金属工業用化学品
金属化学品分野には、金属を加工しやすくするための助剤を中心とした「塑性加工分野」と、金属の表面に目的に応じた特性を付与する「表面処理分野」の2つがあります。塑性加工用助剤は伸管・伸線・圧延・プレス・鋳造等の加工に、表面処理用助剤は防錆・脱脂・帯電防止などの目的に使われています。用途としては、橋などの構造物、船舶、自動車や宇宙開発ロケットの燃料タンクなど幅広く使われています。電材分野にもいち早く参入し、半導体などのハイテク分野でも使用されています。例えば半導体チップの基盤となるシリコンウェーハの切削工程には、切れ味を高めるためのスライシング剤が使われています。
有機化学を得意とする当社において当分野は無機化学に最も近い位置にあるという特長を生かし、無機有機複合化学の域まで技術レベルを高めていきたいと考えています。

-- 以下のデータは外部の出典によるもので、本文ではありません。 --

Sulfur relay system: mog (Molybdopterin biosynthesis mog protein); moaA (Molybdenum cofactor biosynthesis protein A); moaE (Molybdopterin synthase catalytic subunit); moaD (Sulfur-carrier protein); moeA2 (Molybdopterin biosynthesis protein MoeA); moaC (Molybdenum cofactor biosynthesis protein C); thiF (Adenylyltransferase thiF)
Molybdate ion transport: HEAR1788 (Putative ABC-type molybdate transport system, periplasmic component Mo); modC2 (Molybdenum import ATP-binding protein ModC); modB2 (Molybdenum transport system permease protein ModB); modA2 (Molybdate-binding periplasmic protein precursor); modE2 (Molybdenum transport protein ModE)
Mixed, incl. Nitrogen metabolism, and Iron-sulfur cluster assembly: erpA (Iron-binding protein ErpA (Iron-sulfur cluster insertion protein)); HEAR0427 (Putative response regulator antiterminator); nasF (Nitrate transporter component); nrtB (Nitrate transport permease protein nrtB); nrtD (Nitrate transport ATP-binding protein nrtD); nasD (Nitrite reductase [NAD(P)H], large subunit); nasE (Nitrite reductase [NAD(P)H], small subunit); HEAR0433 (Putative nitrate reductase); HEAR0644 (Putative rubredoxin-NAD(+) reductase NorW-like); rubA1 (Rubredoxin (Rd)); HEAR0646 (Hypothetical protein); HEAR0647 (Hypothetical protein); HEAR0651 (Hypothetical protein); HEAR0652 (Putative transcriptional regulator); hmp (Nitric oxide dioxygenase); norR (Anaerobic nitric oxide reductase transcription regulator NorR); norA (Regulator of cell morphogenesis and NO signaling); HEAR1364 (Conserved hypothetical protein); azu (Azurin precursor); HEAR1442 (Putative 2-nitropropane dioxygenase, NPD); HEAR1633 (ABC transporter, ATP binding protein, putative taurine ATPase); HEAR1634 (Putative ABC-type transport system, permease component); fdxA2 (Ferredoxin 1); anr (Transcriptional activator protein anr); HEAR1657 (Putative methyl-accepting chemotaxis protein I (MCP-I) (Serine chemore); HEAR1658 (Putative PpiC-type peptidyl-prolyl cis-trans isomerase); narI (Nitrate reductase, gamma subunit); narJ (Nitrate reductase, delta subunit); narH (Nitrate reductase, beta subunit); narG (Nitrate reductase, alpha subunit); HEAR1663 (Conserved hypothetical protein); narK (Nitrite extrusion protein (nitrite facilitator)(MFS family)); HEAR1665 (Putative Nitrite extrusion protein (Nitrite facilitator) NarK); nsrR (HTH-type transcriptional regulator nsrR); HEAR1680 (Putative 2-nitropropane dioxygenase, NPD); iscX (Protein iscX); fdx1 (2Fe-2S ferredoxin); hscB (Co-chaperone protein HscB (Hsc20)); iscA (Iron-binding protein iscA (Iron-sulfur cluster assembly protein)); iscU (FeS cluster assembly scaffold IscU); iscS (Cysteine desulfurase); iscR (Iron-sulfur cluster assembly transcription factor IscR); rubA2 (Rubredoxin (Rd)); cyaY (Frataxin-like); HEAR3318 (Putative 2-nitropropane dioxygenase); HEAR3326 (Conserved hypothetical protein, putative ABC transporter periplasmic c); HEAR3338 (ABC transporter, ATP-binding protein); HEAR3339 (ABC transporter, permease component)
Mixed, incl. Nitrogen metabolism, and Rubredoxin: HEAR0427 (Putative response regulator antiterminator); nasF (Nitrate transporter component); nrtB (Nitrate transport permease protein nrtB); nrtD (Nitrate transport ATP-binding protein nrtD); nasD (Nitrite reductase [NAD(P)H], large subunit); nasE (Nitrite reductase [NAD(P)H], small subunit); HEAR0433 (Putative nitrate reductase); HEAR0644 (Putative rubredoxin-NAD(+) reductase NorW-like); rubA1 (Rubredoxin (Rd)); HEAR0646 (Hypothetical protein); HEAR0647 (Hypothetical protein); HEAR1442 (Putative 2-nitropropane dioxygenase, NPD); HEAR1633 (ABC transporter, ATP binding protein, putative taurine ATPase); HEAR1634 (Putative ABC-type transport system, permease component); fdxA2 (Ferredoxin 1); anr (Transcriptional activator protein anr); HEAR1657 (Putative methyl-accepting chemotaxis protein I (MCP-I) (Serine chemore); HEAR1658 (Putative PpiC-type peptidyl-prolyl cis-trans isomerase); narI (Nitrate reductase, gamma subunit); narJ (Nitrate reductase, delta subunit); narH (Nitrate reductase, beta subunit); narG (Nitrate reductase, alpha subunit); HEAR1663 (Conserved hypothetical protein); narK (Nitrite extrusion protein (nitrite facilitator)(MFS family)); HEAR1665 (Putative Nitrite extrusion protein (Nitrite facilitator) NarK); HEAR1680 (Putative 2-nitropropane dioxygenase, NPD); rubA2 (Rubredoxin (Rd)); HEAR3318 (Putative 2-nitropropane dioxygenase); HEAR3326 (Conserved hypothetical protein, putative ABC transporter periplasmic c); HEAR3338 (ABC transporter, ATP-binding protein); HEAR3339 (ABC transporter, permease component)
Alanine and Aspartate Metabolism in Hyphomonas neptunium ATCC 15444
Subsystem of EMBL GEMs Hyphomonas neptunium ATCC 15444, a genome-scale metabolic model of Hyphomonas neptunium ATCC 15444. It holds 6 reactions and 10 genes.
The model file names no subsystems; reactions are grouped by the subsystem or pathway that their identifiers have in BiGG, VMH, KEGG or MetaCyc.

reaction | equation | compartment | EC | gene rule | PMID
Alanine racemase | L-Alanine <=> D-Alanine | cytosol | 5.1.1.1 | WP_011645753.1 or WP_011647410.1 | -
D-Amino acid dehydrogenase | D-Alanine + FAD + H2O => FADH2 + Ammonium + Pyruvate | cytosol | 1.4.99.1 | WP_011647409.1 | -
L-alanine transaminase | 2-Oxoglutarate + L-Alanine <=> L-Glutamate + Pyruvate | cytosol | 2.6.1.2 | WP_011647304.1 | -
Aspartate transaminase | 2-Oxoglutarate + L-Aspartate <=> L-Glutamate + Oxaloacetate | cytosol | 2.6.1.1 | WP_011645681.1 or WP_011645916.1 or WP_011647942.1 or WP_049755134.1 | -
L-asparaginase | L-Asparagine + H2O => L-Aspartate + Ammonium | cytosol | 3.5.1.38 | WP_035591802.1 | -
L-aspartate oxidase | L-Aspartate + H2O + O2 => Hydrogen peroxide + Ammonium + Oxaloacetate | cytosol | 1.4.3.2 | WP_011645719.1 | -

Genes: WP_011645753.1, WP_011647410.1, WP_011647304.1, WP_035591802.1, WP_011645719.1, WP_011645681.1, WP_011645916.1, WP_011647942.1, WP_049755134.1, WP_011647409.1
Protein lipoylation via endogenous pathway in Billgrantia tianxiuensis

Class: Protein modification. Proteins placed by automatic annotation (unreviewed entries).

Sub-pathway: protein N(6)-(lipoyl)lysine from octanoyl-[acyl-carrier-protein]
Step 1 of 2: lipoyl(octanoyl) transferase (EC 2.3.1.181). Genes: lipB (EKK97_14550, A0A6I6SLT1)
  octanoyl-[ACP] + L-lysyl-[protein] = N(6)-octanoyl-L-lysyl-[protein] + holo-[ACP] + H(+) [RHEA:17665]
Step 2 of 2: lipoyl synthase (EC 2.8.1.8). Genes: lipA (EKK97_14545, A0A6I6SMW1)
  [[Fe-S] cluster scaffold protein carrying a second [4Fe-4S](2+) cluster] + N(6)-octanoyl-L-lysyl-[protein] + 2 oxidized [2Fe-2S]-[ferredoxin] + 2 S-adenosyl-L-methionine + 4 H(+) = [[Fe-S] cluster scaffold protein] + N(6)-[(R)-dihydrolipoyl]-L-lysyl-[protein] + 4 Fe(3+) + 2 hydrogen sulfide + 2 5'-deoxyadenosine + 2 L-methionine + 2 reduced [2Fe-2S]-[ferredoxin] [RHEA:16585]
Organism: Aureobasidium namibiae CBS 147.97. Proteins placed by automatic annotation (unreviewed entries).

Sub-pathway: protein N(6)-(lipoyl)lysine from octanoyl-[acyl-carrier-protein]
Step 1 of 2: lipoyl(octanoyl) transferase (EC 2.3.1.181). Genes: M436DRAFT_48622 (A0A074WHK2)
  octanoyl-[ACP] + L-lysyl-[protein] = N(6)-octanoyl-L-lysyl-[protein] + holo-[ACP] + H(+) [RHEA:17665]
Step 2 of 2: lipoyl synthase (EC 2.8.1.8). Genes: M436DRAFT_48370 (A0A074WRG1)
  [[Fe-S] cluster scaffold protein carrying a second [4Fe-4S](2+) cluster] + N(6)-octanoyl-L-lysyl-[protein] + 2 oxidized [2Fe-2S]-[ferredoxin] + 2 S-adenosyl-L-methionine + 4 H(+) = [[Fe-S] cluster scaffold protein] + N(6)-[(R)-dihydrolipoyl]-L-lysyl-[protein] + 4 Fe(3+) + 2 hydrogen sulfide + 2 5'-deoxyadenosine + 2 L-methionine + 2 reduced [2Fe-2S]-[ferredoxin] [RHEA:16585]

Pathway: protein lipoylation via endogenous pathway (protein modification) in Aureobasidium namibiae CBS 147.97.
Protein lipoylation via endogenous pathway in Gordonia iterans

Class: Protein modification. Proteins placed by automatic annotation (unreviewed entries).

Sub-pathway: protein N(6)-(lipoyl)lysine from octanoyl-[acyl-carrier-protein]
Step 1 of 2: lipoyl(octanoyl) transferase (EC 2.3.1.181). Genes: lipB (C6V83_13045, A0A2S0KHB8)
  octanoyl-[ACP] + L-lysyl-[protein] = N(6)-octanoyl-L-lysyl-[protein] + holo-[ACP] + H(+) [RHEA:17665]
Step 2 of 2: lipoyl synthase (EC 2.8.1.8). Genes: lipA (C6V83_13050, A0A2S0KKM4)
  [[Fe-S] cluster scaffold protein carrying a second [4Fe-4S](2+) cluster] + N(6)-octanoyl-L-lysyl-[protein] + 2 oxidized [2Fe-2S]-[ferredoxin] + 2 S-adenosyl-L-methionine + 4 H(+) = [[Fe-S] cluster scaffold protein] + N(6)-[(R)-dihydrolipoyl]-L-lysyl-[protein] + 4 Fe(3+) + 2 hydrogen sulfide + 2 5'-deoxyadenosine + 2 L-methionine + 2 reduced [2Fe-2S]-[ferredoxin] [RHEA:16585]
Protein lipoylation via endogenous pathway in Thalassotalea algicola

Class: Protein modification. Proteins placed by automatic annotation (unreviewed entries).

Sub-pathway: protein N(6)-(lipoyl)lysine from octanoyl-[acyl-carrier-protein]
Step 1 of 2: lipoyl(octanoyl) transferase (EC 2.3.1.181). Genes: lipB (HII17_05500, A0A7Y0LD75)
  octanoyl-[ACP] + L-lysyl-[protein] = N(6)-octanoyl-L-lysyl-[protein] + holo-[ACP] + H(+) [RHEA:17665]
Step 2 of 2: lipoyl synthase (EC 2.8.1.8). Genes: lipA (HII17_05495, A0A7Y0LAL5)
  [[Fe-S] cluster scaffold protein carrying a second [4Fe-4S](2+) cluster] + N(6)-octanoyl-L-lysyl-[protein] + 2 oxidized [2Fe-2S]-[ferredoxin] + 2 S-adenosyl-L-methionine + 4 H(+) = [[Fe-S] cluster scaffold protein] + N(6)-[(R)-dihydrolipoyl]-L-lysyl-[protein] + 4 Fe(3+) + 2 hydrogen sulfide + 2 5'-deoxyadenosine + 2 L-methionine + 2 reduced [2Fe-2S]-[ferredoxin] [RHEA:16585]
Protein lipoylation via endogenous pathway in Oryza sativa Indica Group

Class: Protein modification. Proteins placed by automatic annotation (unreviewed entries).

Sub-pathway: protein N(6)-(lipoyl)lysine from octanoyl-[acyl-carrier-protein]
Step 1 of 2: lipoyl(octanoyl) transferase (EC 2.3.1.181). Genes: OsI_38974 (A2ZMC3)
  octanoyl-[ACP] + L-lysyl-[protein] = N(6)-octanoyl-L-lysyl-[protein] + holo-[ACP] + H(+) [RHEA:17665]
Step 2 of 2: lipoyl synthase (EC 2.8.1.8). Genes: OsI_15083 (B8AR77)
  [[Fe-S] cluster scaffold protein carrying a second [4Fe-4S](2+) cluster] + N(6)-octanoyl-L-lysyl-[protein] + 2 oxidized [2Fe-2S]-[ferredoxin] + 2 S-adenosyl-L-methionine + 4 H(+) = [[Fe-S] cluster scaffold protein] + N(6)-[(R)-dihydrolipoyl]-L-lysyl-[protein] + 4 Fe(3+) + 2 hydrogen sulfide + 2 5'-deoxyadenosine + 2 L-methionine + 2 reduced [2Fe-2S]-[ferredoxin] [RHEA:16585]

Not placed at a step:
Other members. Genes: OsI_11351 (A2XG45)
Protein lipoylation via endogenous pathway in Candidatus Accumulibacter phosphatis

Class: Protein modification. Proteins placed by automatic annotation (unreviewed entries).

Sub-pathway: protein N(6)-(lipoyl)lysine from octanoyl-[acyl-carrier-protein]
Step 1 of 2: lipoyl(octanoyl) transferase (EC 2.3.1.181). Genes: lipB (ACCUM_2577, A0A5S4EQU6)
  octanoyl-[ACP] + L-lysyl-[protein] = N(6)-octanoyl-L-lysyl-[protein] + holo-[ACP] + H(+) [RHEA:17665]
Step 2 of 2: lipoyl synthase (EC 2.8.1.8). Genes: lipA (ACCUM_2576, A0A5S4ERA5)
  [[Fe-S] cluster scaffold protein carrying a second [4Fe-4S](2+) cluster] + N(6)-octanoyl-L-lysyl-[protein] + 2 oxidized [2Fe-2S]-[ferredoxin] + 2 S-adenosyl-L-methionine + 4 H(+) = [[Fe-S] cluster scaffold protein] + N(6)-[(R)-dihydrolipoyl]-L-lysyl-[protein] + 4 Fe(3+) + 2 hydrogen sulfide + 2 5'-deoxyadenosine + 2 L-methionine + 2 reduced [2Fe-2S]-[ferredoxin] [RHEA:16585]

例えば、有機物質の複合体を鋳型として利用して、ケイ酸などの無機物質による超微細な細孔を形成するなどの技術は、当社が蓄積してきた技術をファイン化し、将来へつながる恰好のテーマと位置づけています。
鉄はあらゆる産業の基礎素材です。鉄は何段階ものプロセスを経て製品になります。中でも最も重要なのは、塑成加工(外力を加えて薄く伸ばしたり形を変える加工のこと)プロセス。ここで使われている潤滑剤や表面処理剤を最初に開発したのが共栄社化学でした。
当社の開発した乾式伸線用潤滑剤「コーシン」は、その後『コーシン』という呼び名で塑成加工分野でごく一般的に使われるようになったほどです。そして現在でも当社は塑成加工用助剤の分野でNO.1の市場シェアを占め、当社の製品をつかって加工された鉄鋼製品は、大型の橋梁を支えるメインロープやボルトナットなど社会基盤整備にも活躍しています。